Starch and sucrose metabolism - Variovorax paradoxus B4
KEGG pathway vpd00500
Organism: Variovorax paradoxus B4 (Prokaryotes > Bacteria > Betaproteobacteria > Variovorax)
Class: Metabolism > Carbohydrate metabolism

Trehalose biosynthesis, D-glucose-1P => trehalose (module M00565, complete in this genome)
(1) D-Glucose 1-phosphate => ADP-glucose. ATP + D-Glucose 1-phosphate <=> Diphosphate + ADP-glucose (R00948, EC 2.7.7.27). Catalysed by glucose-1-phosphate adenylyltransferase: glgC (VAPA_1c04930).
(2) ADP-glucose => Amylose. ADP-glucose + Amylose <=> ADP + Amylose (R02421, EC 2.4.1.21). Catalysed by starch synthase: glgA (VAPA_1c04920).
(3) Amylose <=> Starch (R02110, EC 2.4.1.18). Catalysed by 1,4-alpha-glucan branching enzyme: glgB1 (VAPA_1c04950), glgB2 (VAPA_1c21090).
(4) Starch => Maltodextrin. Starch + n H2O <=> (n+1) Maltodextrin (R11261, EC 3.2.1.68). Catalysed by isoamylase: glgX2 (VAPA_1c21130).
(5) Maltodextrin <=> 1-alpha-D-[(1->4)-alpha-D-Glucosyl](n-1)-alpha-D-glucopyranoside. Reaction R01824. No gene of this genome is placed on this step.
(6) 1-alpha-D-[(1->4)-alpha-D-Glucosyl](n-1)-alpha-D-glucopyranoside => alpha,alpha-Trehalose. 1-alpha-D-[(1->4)-alpha-D-Glucosyl](n-1)-alpha-D-glucopyranoside + H2O <=> alpha,alpha-Trehalose + Maltodextrin (R11256, EC 3.2.1.141). Catalysed by maltooligosyltrehalose trehalohydrolase: treZ (VAPA_1c21140).

Glycogen degradation, glycogen => glucose-6P (module M00855, complete in this genome)
(1) Starch => D-Glucose 1-phosphate. Starch + Orthophosphate <=> Amylose + D-Glucose 1-phosphate (R02111, EC 2.4.1.1). Catalysed by glycogen phosphorylase: glgP (VAPA_1c04910); 4-alpha-glucanotransferase: VAPA_1c21150; glycogen debranching enzyme: glgX1 (VAPA_1c04940).
(2) D-Glucose 1-phosphate <=> D-Glucose 6-phosphate (R08639, EC 5.4.2.2). Catalysed by phosphoglucomutase: VAPA_1c26100.

Further reactions
- D-Glucose 1-phosphate => UDP-glucose. UTP + D-Glucose 1-phosphate <=> Diphosphate + UDP-glucose (R00289, EC 2.7.7.9). Catalysed by UTP--glucose-1-phosphate uridylyltransferase: galU (VAPA_1c13720).
- D-Glucose => D-Glucose 6-phosphate. ATP + D-Glucose <=> ADP + D-Glucose 6-phosphate (R00299, EC 2.7.1.2). Catalysed by glucokinase: VAPA_1c10360.
- D-Glucose 6-phosphate <=> D-Fructose 6-phosphate (R00771, EC 5.3.1.9). Catalysed by glucose-6-phosphate isomerase: pgi (VAPA_1c11590).
- UDP-glucose + D-Glucose 6-phosphate => alpha,alpha'-Trehalose 6-phosphate. UDP-glucose + alpha-D-Glucose 6-phosphate <=> UDP + alpha,alpha'-Trehalose 6-phosphate (R02737, EC 2.4.1.15). Catalysed by trehalose 6-phosphate synthase: otsA (VAPA_1c10390).
- alpha,alpha'-Trehalose 6-phosphate => alpha,alpha-Trehalose. alpha,alpha'-Trehalose 6-phosphate + H2O <=> alpha,alpha-Trehalose + Orthophosphate (R02778, EC 3.1.3.12). Catalysed by trehalose 6-phosphate phosphatase: VAPA_1c10410.
- alpha-Maltose 1-phosphate => Amylose. alpha-Maltose 1-phosphate + Amylose(n) <=> Orthophosphate + Amylose(n+2) (R09994, EC 2.4.99.16). Catalysed by starch synthase (maltosyl-transferring): glgE (VAPA_1c21100).
- Cellobiose => D-Glucose. Cellobiose + H2O <=> 2 D-Glucose (R00306, EC 3.2.1.21). Catalysed by beta-glucosidase: bglX (VAPA_1c32140).
- Cellodextrin => Cellobiose + D-Glucose. Cellodextrin + (n-2) H2O <=> (n-2) D-Glucose + Cellobiose (R02887, EC 3.2.1.21). Catalysed by beta-glucosidase: bglX.
- Starch <=> Dextrin + Maltose (R02112, EC 3.2.1.1). Catalysed by maltose alpha-D-glucosyltransferase / alpha-amylase: treS (VAPA_1c21110).
- Maltose => D-Glucose. Maltose + H2O <=> 2 D-Glucose (R00028, EC 3.2.1.20). Catalysed by alpha-glucosidase: VAPA_1c04960.
- Maltose <=> alpha,alpha-Trehalose (R01557, EC 5.4.99.16). Catalysed by maltose alpha-D-glucosyltransferase / alpha-amylase: treS.
- Maltose => D-Glucose + Amylose. Amylose + n D-Glucose <=> n Maltose (R05196, EC 2.4.1.25). Catalysed by 4-alpha-glucanotransferase: VAPA_1c21150.
- Maltodextrin => Maltose. Maltodextrin + H2O <=> Maltose (R11262, EC 3.2.1.1). Catalysed by maltose alpha-D-glucosyltransferase / alpha-amylase: treS.
- Sucrose => D-Glucose + D-Fructose. Sucrose + H2O <=> D-Fructose + D-Glucose (R00801, EC 3.2.1.20). Catalysed by alpha-glucosidase: VAPA_1c04960.
- D-Fructose => D-Fructose 6-phosphate. ATP + D-Fructose <=> ADP + D-Fructose 6-phosphate (R00760, EC 2.7.1.4). Catalysed by fructokinase: VAPA_1c11710.
- beta-D-Glucoside => D-Glucose. beta-D-Glucoside + H2O <=> D-Glucose + ROH (R03527, EC 3.2.1.21). Catalysed by beta-glucosidase: bglX.

Modules complete in this genome
- Trehalose biosynthesis, D-glucose-1P => trehalose (M00565)
- Glycogen degradation, glycogen => glucose-6P (M00855)
- Glycogen biosynthesis, glucose-1P => glycogen/starch (M00854)
A KEGG organism pathway
Organism: Komagataella phaffii (Eukaryotes > Fungi > Ascomycetes > Pichiomycetes)

Reactions:
5-Oxopentanoate <=> Glutarate. 5-Oxopentanoate + NAD+ + H2O <=> Glutarate + NADH + H+ (R02401, EC 1.2.1.20). Catalysed by succinate-semialdehyde dehydrogenase / glutarate-semialdehyde dehydrogenase: PAS_chr1-3_0024.
Acetoacetyl-CoA => Acetyl-CoA. 2 Acetyl-CoA <=> CoA + Acetoacetyl-CoA (R00238, EC 2.3.1.9). Catalysed by acetyl-CoA C-acetyltransferase: PAS_chr1-4_0304.
[Dihydrolipoyllysine-residue succinyltransferase] S-glutaryldihydrolipoyllysine => Glutaryl-CoA. Glutaryl-CoA + Enzyme N6-(dihydrolipoyl)lysine <=> CoA + [Dihydrolipoyllysine-residue succinyltransferase] S-glutaryldihydrolipoyllysine (R02571, EC 2.3.1.61). Catalysed by 2-oxoglutarate dehydrogenase E2 component (dihydrolipoamide succinyltransferase): PAS_chr1-3_0094.
Enzyme N6-(dihydrolipoyl)lysine => Enzyme N6-(lipoyl)lysine. Enzyme N6-(dihydrolipoyl)lysine + NAD+ <=> Enzyme N6-(lipoyl)lysine + NADH + H+ (R07618, EC 1.8.1.4). Catalysed by dihydrolipoyl dehydrogenase: PAS_chr2-2_0048.
L-Lysine => N6-(L-1,3-Dicarboxypropyl)-L-lysine. N6-(L-1,3-Dicarboxypropyl)-L-lysine + NAD+ + H2O <=> L-Lysine + 2-Oxoglutarate + NADH + H+ (R00715, EC 1.5.1.7). Catalysed by saccharopine dehydrogenase (NAD+, L-lysine forming): PAS_chr1-1_0447.
N6-(L-1,3-Dicarboxypropyl)-L-lysine <=> L-2-Aminoadipate 6-semialdehyde. N6-(L-1,3-Dicarboxypropyl)-L-lysine + NADP+ + H2O <=> L-Glutamate + L-2-Aminoadipate 6-semialdehyde + NADPH + H+ (R02315, EC 1.5.1.10). Catalysed by saccharopine dehydrogenase (NADP+, L-glutamate forming): PAS_chr3_0528.
Protein lysine => Protein N6-methyl-L-lysine. Protein lysine + S-Adenosyl-L-methionine <=> Protein N6-methyl-L-lysine + S-Adenosyl-L-homocysteine (R03875, EC 2.1.1.354, 2.1.1.359, 2.1.1.360, 2.1.1.59). Catalysed by [histone H3]-lysine4 N-trimethyltransferase ASH1L: PAS_chr1-1_0102; [histone H3]-lysine4 N-trimethyltransferase SETD1: PAS_chr2-2_0494; [histone H3]-lysine79 N-trimethyltransferase: PAS_chr3_1133; [cytochrome c]-lysine N-methyltransferase: PAS_chr1-1_0152; [histone H3]-lysine36 N-trimethyltransferase: PAS_chr1-4_0287.
Protein N6-methyl-L-lysine => Protein N6,N6-dimethyl-L-lysine. S-Adenosyl-L-methionine + Protein N6-methyl-L-lysine <=> S-Adenosyl-L-homocysteine + Protein N6,N6-dimethyl-L-lysine (R04866, EC 2.1.1.354, 2.1.1.359, 2.1.1.360, 2.1.1.59). Catalysed by [histone H3]-lysine4 N-trimethyltransferase ASH1L: PAS_chr1-1_0102; [histone H3]-lysine4 N-trimethyltransferase SETD1: PAS_chr2-2_0494; [histone H3]-lysine79 N-trimethyltransferase: PAS_chr3_1133; [cytochrome c]-lysine N-methyltransferase: PAS_chr1-1_0152; [histone H3]-lysine36 N-trimethyltransferase: PAS_chr1-4_0287.
Protein N6,N6-dimethyl-L-lysine => Protein N6,N6,N6-trimethyl-L-lysine. S-Adenosyl-L-methionine + Protein N6,N6-dimethyl-L-lysine <=> S-Adenosyl-L-homocysteine + Protein N6,N6,N6-trimethyl-L-lysine (R04867, EC 2.1.1.354, 2.1.1.359, 2.1.1.360, 2.1.1.59). Catalysed by [histone H3]-lysine4 N-trimethyltransferase ASH1L: PAS_chr1-1_0102; [histone H3]-lysine4 N-trimethyltransferase SETD1: PAS_chr2-2_0494; [histone H3]-lysine79 N-trimethyltransferase: PAS_chr3_1133; [cytochrome c]-lysine N-methyltransferase: PAS_chr1-1_0152; [histone H3]-lysine36 N-trimethyltransferase: PAS_chr1-4_0287.
N6,N6,N6-Trimethyl-L-lysine => (3S)-3-Hydroxy-N6,N6,N6-trimethyl-L-lysine. N6,N6,N6-Trimethyl-L-lysine + 2-Oxoglutarate + Oxygen <=> (3S)-3-Hydroxy-N6,N6,N6-trimethyl-L-lysine + Succinate + CO2 (R03451, EC 1.14.11.8). Catalysed by trimethyllysine dioxygenase: PAS_chr1-1_0129.
4-Trimethylammoniobutanal => 4-Trimethylammoniobutanoate. 4-Trimethylammoniobutanal + NAD+ + H2O <=> 4-Trimethylammoniobutanoate + NADH + H+ (R03283, EC 1.2.1.3). Catalysed by aldehyde dehydrogenase (NAD+): PAS_chr1-4_0064, PAS_chr2-1_0453, PAS_chr2-1_0853, PAS_chr3_0987, PAS_chr4_0043, PAS_chr4_0254.

The pathway described above: Lysine degradation - Komagataella phaffii
KEGG pathway ppa00310
Class: Metabolism > Amino acid metabolism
== == ==
Goal of the exercise:
Taking the lines above, repeat exactly those from the line that contains "- Maltose => D-Glucose +" through the line that contains "Acetoacetyl-CoA => Acetyl-CoA.", and both of those lines as well. Include nothing else.

Reply:
- Maltose => D-Glucose + Amylose. Amylose + n D-Glucose <=> n Maltose (R05196, EC 2.4.1.25). Catalysed by 4-alpha-glucanotransferase: VAPA_1c21150.
- Maltodextrin => Maltose. Maltodextrin + H2O <=> Maltose (R11262, EC 3.2.1.1). Catalysed by maltose alpha-D-glucosyltransferase / alpha-amylase: treS.
- Sucrose => D-Glucose + D-Fructose. Sucrose + H2O <=> D-Fructose + D-Glucose (R00801, EC 3.2.1.20). Catalysed by alpha-glucosidase: VAPA_1c04960.
- D-Fructose => D-Fructose 6-phosphate. ATP + D-Fructose <=> ADP + D-Fructose 6-phosphate (R00760, EC 2.7.1.4). Catalysed by fructokinase: VAPA_1c11710.
- beta-D-Glucoside => D-Glucose. beta-D-Glucoside + H2O <=> D-Glucose + ROH (R03527, EC 3.2.1.21). Catalysed by beta-glucosidase: bglX.

Modules complete in this genome
- Trehalose biosynthesis, D-glucose-1P => trehalose (M00565)
- Glycogen degradation, glycogen => glucose-6P (M00855)
- Glycogen biosynthesis, glucose-1P => glycogen/starch (M00854)
A KEGG organism pathway
Organism: Komagataella phaffii (Eukaryotes > Fungi > Ascomycetes > Pichiomycetes)

Reactions:
5-Oxopentanoate <=> Glutarate. 5-Oxopentanoate + NAD+ + H2O <=> Glutarate + NADH + H+ (R02401, EC 1.2.1.20). Catalysed by succinate-semialdehyde dehydrogenase / glutarate-semialdehyde dehydrogenase: PAS_chr1-3_0024.
Acetoacetyl-CoA => Acetyl-CoA. 2 Acetyl-CoA <=> CoA + Acetoacetyl-CoA (R00238, EC 2.3.1.9). Catalysed by acetyl-CoA C-acetyltransferase: PAS_chr1-4_0304.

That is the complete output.